- [What to produce] Reproduce, exactly, the lines of the material below from the line containing "uvrC (SBI_08024): excinuclease" through the line containing "Evidence: text mining, prediction, high-throughput", with both end lines included and nothing else.

- [Source information]
───
Protein homeostasis > ubiquitin-proteasome system > ubiquitin-fold protein conjugation > Cullin-based ubiquitylation complexes > CUL4-DDB1 E3 ubiquitin ligase complexes > substrate adaptor activities > substrate adaptor (ABD1)
Lupinus albus, MapMan bin assignment (PLAZA 5.0)

Identifier: 19.2.2.8.3.4.2
Parent terms: is a Protein homeostasis > ubiquitin-proteasome system > ubiquitin-fold protein conjugation > Cullin-based ubiquitylation complexes > CUL4-DDB1 E3 ubiquitin ligase complexes > substrate adaptor activities

Genes assigned to this bin (2):
- Lalb_Chr24g0394411
- Lalb_Chr02g0143541
Benzoate degradation - Methylocaldum marinum
KEGG pathway mmai00362
Organism: Methylocaldum marinum (Prokaryotes > Bacteria > other Gammaproteobacteria > Methylocaldum)
Class: Metabolism > Xenobiotics biodegradation and metabolism

Reactions
Cyclohexane-1-carboxylate => trans-4-Hydroxycyclohexanecarboxylate. Cyclohexane-1-carboxylate + 2 Reduced ferredoxin + Oxygen + 2 H+ <=> trans-4-Hydroxycyclohexanecarboxylate + 2 Oxidized ferredoxin + H2O (R13327, EC 1.14.15.40). Catalysed by 3-phenylpropionate/trans-cinnamate dioxygenase ferredoxin reductase component: sS8_0833; ferredoxin, 2Fe-2S: sS8_5439, sS8_5507.
Catechol => 2-Hydroxymuconate semialdehyde. Catechol + Oxygen <=> 2-Hydroxymuconate semialdehyde (R00816, EC 1.13.11.2). Catalysed by catechol 2,3-dioxygenase: sS8_2508.
2-Hydroxymuconate semialdehyde => 2-Hydroxymuconate. 2-Hydroxymuconate semialdehyde + NAD+ + H2O <=> 2-Hydroxymuconate + NADH + H+ (R02762, EC 1.2.1.85). Catalysed by aminomuconate-semialdehyde/2-hydroxymuconate-6-semialdehyde dehydrogenase: sS8_3506.
2-Hydroxymuconate <=> gamma-Oxalocrotonate (R03966, EC 5.3.2.6). Catalysed by 4-oxalocrotonate tautomerase: sS8_0252.
3-Oxoadipyl-CoA => Succinyl-CoA + Acetyl-CoA. Succinyl-CoA + Acetyl-CoA <=> CoA + 3-Oxoadipyl-CoA (R00829, EC 2.3.1.16). Catalysed by acetyl-CoA acyltransferase: sS8_4055.
4-Hydroxybenzoate <=> 3,4-Dihydroxybenzoate. 4-Hydroxybenzoate + Oxygen + NADPH + H+ <=> 3,4-Dihydroxybenzoate + NADP+ + H2O (R01298, EC 1.14.13.2). Catalysed by p-hydroxybenzoate 3-monooxygenase: sS8_3224.
3-Hydroxypimeloyl-CoA => 3-Oxopimeloyl-CoA. 3-Hydroxypimeloyl-CoA + NAD+ <=> 3-Oxopimeloyl-CoA + NADH + H+ (R05305, EC 1.1.1.35). Catalysed by 3-hydroxyacyl-CoA dehydrogenase: sS8_4054.
3-Oxopimeloyl-CoA => Glutaryl-CoA. 3-Oxopimeloyl-CoA + CoA <=> Glutaryl-CoA + Acetyl-CoA (R05586, EC 2.3.1.16). Catalysed by acetyl-CoA acyltransferase: sS8_4055.
Acetoacetyl-CoA => Acetyl-CoA. 2 Acetyl-CoA <=> CoA + Acetoacetyl-CoA (R00238, EC 2.3.1.16, 2.3.1.9). Catalysed by acetyl-CoA C-acetyltransferase: sS8_1417; acetyl-CoA acyltransferase: sS8_4055.
Glutaconyl-1-CoA => Crotonoyl-CoA. Glutaconyl-1-CoA <=> Crotonoyl-CoA + CO2 (R03028, EC 1.3.8.6, 7.2.4.5). Catalysed by carboxybiotin decarboxylase: sS8_1423.
3-Sulfocatechol => 2-Hydroxymuconate. 3-Sulfocatechol + Oxygen + H2O <=> 2-Hydroxymuconate + Sulfite (R07795, EC 1.13.11.2). Catalysed by catechol 2,3-dioxygenase: sS8_2508.
Pathway: Nucleotide excision repair - Streptomyces bingchenggensis
KEGG pathway sbh03420
Organism: Streptomyces bingchenggensis (Prokaryotes > Bacteria > Actinomycetota > Streptomyces)
Class: Genetic Information Processing > Replication and repair

Nucleotide excision repair (NER) is a mechanism to recognize and repair bulky DNA damage caused by compounds, environmental carcinogens, and exposure to UV-light. In humans hereditary defects in the NER pathway are linked to at least three diseases: xeroderma pigmentosum (XP), Cockayne syndrome (CS), and trichothiodystrophy (TTD). The repair of damaged DNA involves at least 30 polypeptides within two different sub-pathways of NER known as transcription-coupled repair (TCR-NER) and global genome repair (GGR-NER). TCR refers to the expedited repair of lesions located in the actively transcribed strand of genes by RNA polymerase II (RNAP II). In GGR-NER the first step of damage recognition involves XPC-hHR23B complex together with XPE complex (in prokaryotes, uvrAB complex). The following steps of GGR-NER and TCR-NER are similar.

## Genes
  ligA (SBI_03577): NAD-dependent DNA ligase LigA [K01972; EC 6.5.1.2]
  SBI_04038: putative ATP-dependent DNA helicase [K03657; EC 5.6.2.4]
  SBI_04046: ATP-dependent DNA helicase [K03657; EC 5.6.2.4]
  SBI_04314: transcription-repair coupling factor [K03723; EC 5.6.2.4]
  SBI_04771: ATP-dependent DNA helicase II [K03657; EC 5.6.2.4]
  SBI_04926: putative ATP-dependent DNA helicase [K10843; EC 5.6.2.4]
  SBI_07981: DNA polymerase I [K02335; EC 2.7.7.7]
  SBI_08014: excinuclease ABC subunit B [K03702]
  uvrA (SBI_08021): excinuclease ABC subunit A [K03701]
  uvrC (SBI_08024): excinuclease ABC subunit C [K03703]
  uvrA (SBI_09773): excinuclease ABC subunit A [K03701]

## Related pathways
  RNA polymerase
Target: A6KH06
Organism: Rattus norvegicus (translated from human by orthology)
Evidence: text mining, prediction, high-throughput screens or automatic expansion of pathway diagrams; not curated as such by hand
Identifier: A6KH06

Text-mined or predicted regulation:
Mapk8 acts on A6KH06 [RLIMS-P; PMID 22354990]
Crx induces transcription of A6KH06 [ExTRI; PMID 15001570, 21865162, 24382353]
Nr2e3 induces transcription of A6KH06 [ExTRI, GEREDB; PMID 15190009, 21813656]
Otx2 induces transcription of A6KH06 [ExTRI; PMID 21865162, 24382353]
Rorb induces transcription of A6KH06 [ExTRI; PMID 21673114, 21865162]
A6HIU8 induces transcription of A6KH06 [GEREDB; PMID 15190009]
A6KH06 induces transcription of A6KH06 [ExTRI; PMID 21865162]
Fos (Protein c-Fos) regulates transcription of A6KH06 [PAZAR, DoRothEA confidence D; PMID 20139302]
Jun (Transcription factor Jun) represses transcription of A6KH06 [GEREDB; PMID 17189700]
Nr2f1 represses transcription of A6KH06 [GEREDB; PMID 19766631]
Transcription factors without a cited paper, each regulates transcription of A6KH06: A0A8I5ZMQ8, A6KC47, Egr1, Ets1, Foxa1, Hnf4a, Tfap2c [PAZAR, DoRothEA confidence D]; A6K2T4, Arid2, Cebpz, Irf3, Irf9, Klf5, Neurod1, Nfyb, Zeb1, Zhx2 [ReMap, DoRothEA confidence D]; Gata3 [JASPAR, PAZAR, DoRothEA confidence C]; Mitf [HOCOMOCO, PAZAR, DoRothEA confidence C]; Nfya, Usf2 [HOCOMOCO, JASPAR, ReMap, DoRothEA confidence C]; Sp2, Srebf1 [ARACNe-GTEx, ReMap, DoRothEA confidence C]
Fanconi anemia pathway - Wallemia mellicola
KEGG pathway wse03460
Organism: Wallemia mellicola (Eukaryotes > Fungi > Basidiomycetes > Wallemiomycetes)
Only part of this genome's gene assignments is listed here.
Class: Genetic Information Processing > Replication and repair

The Fanconi anemia pathway is required for the efficient repair of damaged DNA, especially interstrand cross-links (ICLs). DNA ICL is directly recognized by FANCM and associated proteins, that recruit the FA core complex. The FA core complex monoubiquitinates FANCD2 and FANCI. The monoubiquitinated FANCD2/FANCI becomes an active form and interacts with a series of DNA repair proteins and facilitates downstream repair pathways. Fanconi anemia is caused by mutations in one of at least 13 FA genes and is characterized by congenital growth abnormalities, bone marrow failure and cancer predisposition.

[Interactions and regulation (reference wiring, genes placed by orthology)]
- WALSEDRAFT_59416 [TELO2] activates WALSEDRAFT_45627 [ATR].
- The complex of WALSEDRAFT_68263 [BLM] + WALSEDRAFT_51054 [TOP3] binds WALSEDRAFT_60479 [RFA1]/WALSEDRAFT_60032 [RFA2]/WALSEDRAFT_68087 [RPA3].
- WALSEDRAFT_57755 [FAN1] activates the complex of WALSEDRAFT_55585 [MLH1] + WALSEDRAFT_38196 [PMS2].

[Genes]
- WALSEDRAFT_58541: hypothetical protein [K02350; EC 2.7.7.7]
- WALSEDRAFT_51054: prokaryotic type I DNA topoisomerase [K03165; EC 5.6.2.1]
- WALSEDRAFT_66948: DNA/RNA polymerase [K03509; EC 2.7.7.7]
- WALSEDRAFT_58331: DNA/RNA polymerase [K03510; EC 2.7.7.7]
- WALSEDRAFT_53850: DNA/RNA polymerase [K03511; EC 2.7.7.7]
- WALSEDRAFT_56379: DNA repair protein [K03515; EC 2.7.7.-]
- WALSEDRAFT_45627: hypothetical protein [K06640; EC 2.7.11.1]
- WALSEDRAFT_60479: replication factor-a protein [K07466]
- WALSEDRAFT_55585: DNA mismatch repair protein MutL [K08734]
- WALSEDRAFT_37947: hypothetical protein [K08775]
- WALSEDRAFT_60032: replication protein A, subunit RPA32 [K10739]
- WALSEDRAFT_68087: replication factor A protein 3 [K10740]
- WALSEDRAFT_51071: hypothetical protein [K10848; EC 3.1.-.-]
- WALSEDRAFT_70857: DNA repair protein rad10 [K10849]
- WALSEDRAFT_38196: hypothetical protein [K10858]
- WALSEDRAFT_68263: ATP-dependent DNA helicase [K10901; EC 5.6.2.4]
- WALSEDRAFT_59416: hypothetical protein [K11137]
- WALSEDRAFT_69219: WD40 repeat-like protein [K15361]
- WALSEDRAFT_57755: hypothetical protein [K15363; EC 3.1.21.-, 3.1.4.1]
───
- [Solution to this problem]
  uvrC (SBI_08024): excinuclease ABC subunit C [K03703]
  uvrA (SBI_09773): excinuclease ABC subunit A [K03701]

## Related pathways
  RNA polymerase
Target: A6KH06
Organism: Rattus norvegicus (translated from human by orthology)
Evidence: text mining, prediction, high-throughput screens or automatic expansion of pathway diagrams; not curated as such by hand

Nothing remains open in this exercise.